Figure 2. Platelet-derived HMGB1 is critical for platelet aggregation, small vessel thrombosis, NET formation, and recruitment of innate immune cells during trauma/hemorrhagic shock.

(A) Expression of HMGB1 on the surface of circulating platelets is increased in trauma patients as compared with healthy subjects. (B) Systemic aggregation of circulating platelets is upregulated in Hmgb1 Flox mice 30 minutes after induction of experimental trauma/hemorrhagic shock as compared with Hmgb1 Pf4 mice. (C) Small vessel thrombi (H&E staining) and (D) CD41-positive platelet aggregates (immunofluorescence staining and quantification of platelets) are detected in lungs and livers of Hmgb1 Flox mice but not in or only very little in Hmgb1 Pf4 mice after trauma/hemorrhagic shock. Arrows indicate small vessel thrombus formation and vascular congestion. Scale bar: 200 μm (C, top row), 100 μm (C, bottom row, and D, top rows), 50 μm (D, bottom rows). (E) CitH3-positive NETs and Ly6G-positive immune cell infiltrates are decreased in lungs of Hmgb1 Pf4 animals subjected to trauma/hemorrhagic shock compared with Hmgb1 Flox mice subjected to trauma/hemorrhagic shock (immunofluorescence staining and quantification). Scale bar: 10 μm. Data show mean ± SD for (A) n = 4 patients or (B–E) n ≥ 4 mice per group from at least 3 separate experiments in all studies. *P < 0.05, **P < 0.01, ***P < 0.001 (Student’s t test in B, D, and E; 1-way ANOVA with Tukey’s post-hoc test in A).
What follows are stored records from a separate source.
penicillin G and penicillin V biosynthesis

5 reactions in ModelSEED biochemistry, ordered through shared intermediates.

1. Phenylacetate:CoA ligase (rxn01842): ATP + CoA + PACT => PPi + AMP + H+ + Phenylacetyl-CoA. EC 6.2.1.30; dG'0 -18.4 +/- 0.6 kcal/mol (eQuilibrator)
2. unnamed reaction (rxn47608): Phenylacetyl-CoA + 6-Aminopenicillanate <=> CoA + Penicillin G. dG'0 -6.8 +/- 0.5 kcal/mol (eQuilibrator)
3. unnamed reaction (rxn47602): Phenoxyacetate + Penicillin G <=> Penicillin V + Phenylacetic acid. dG'0 1.0 +/- 0.3 kcal/mol (eQuilibrator)
4. Phenylacetate:CoA ligase (rxn39345): ATP + CoA + Phenylacetic acid <=> PPi + AMP + Phenylacetyl-CoA. EC 6.2.1.30; dG'0 -3.5 +/- 0.6 kcal/mol (eQuilibrator)
5. unnamed reaction (rxn47314): H2O + Isopenicillin N <=> H+ + L-2-Aminoadipate + 6-Aminopenicillanate. dG'0 -1.5 +/- 0.7 kcal/mol (eQuilibrator)

Classes: Antibiotic Biosynthesis; Secondary Metabolite Biosynthesis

Figure 1. Platelet-derived HMGB1 promotes platelet aggregation and thrombus formation.

(A) Hmgb1 Pf4 mice have prolonged bleeding time compared with Hmgb1 Flox control mice. (B) PT, (C) aPTT, and (D) TT are not altered in Hmgb1 Pf4 mice as compared with control mice. (E and F) Reduction in collagen-induced platelet aggregation in Hmgb1 Pf4 mice. (G) Blood derived from Hmgb1 Pf4 mice is less thrombogenic in a flow chamber system. Exogenous HMGB1 increases thrombus formation in blood from both Hmgb1 Pf4 and Hmgb1 Flox mice. (H–J) FeCl₃-induced thrombus formation is inhibited in Hmgb1 Pf4 mice, with (H) improved blood flow and (I) prolonged time to vessel occlusion (as measured by laser Doppler imaging, quantified in J). (K) Immunofluorescence staining of thrombi from Hmgb1 Flox control mice demonstrates large clusters of CD41-positive platelets and surrounding deposition of HMGB1 overlying a fibrinogen network. Thrombi from Hmgb1 Pf4 animals show smaller clusters without HMGB1 expression. Scale bar: 100 μm (top row), 40 μm (bottom row). (L) Ly6G-positive immune cell infiltrates and citH3-positive NETs detected in FeCl₃-induced thrombi from Hmgb1 Flox mice but not Hmgb1 Pf4 mice. Scale bar: 100 μm (top row), 40 μm (bottom row). (M) Western blot of clots isolated from Hmgb1 Pf4 mice reveals almost no expression of HMGB1 as compared with control. Data show mean ± SD from at least 3 separate experiments and (B–D) n = 3, (G, H, and J) n = 4, (F) n = 5, and (A) n = 12 mice per group. (E, I, and K–M) Representative images from at least 4 mice per group. *P < 0.05, **P < 0.01, ***P < 0.001 (Student’s t test in A–D, F, H, and J; 1-way ANOVA with Tukey’s post-hoc test in G).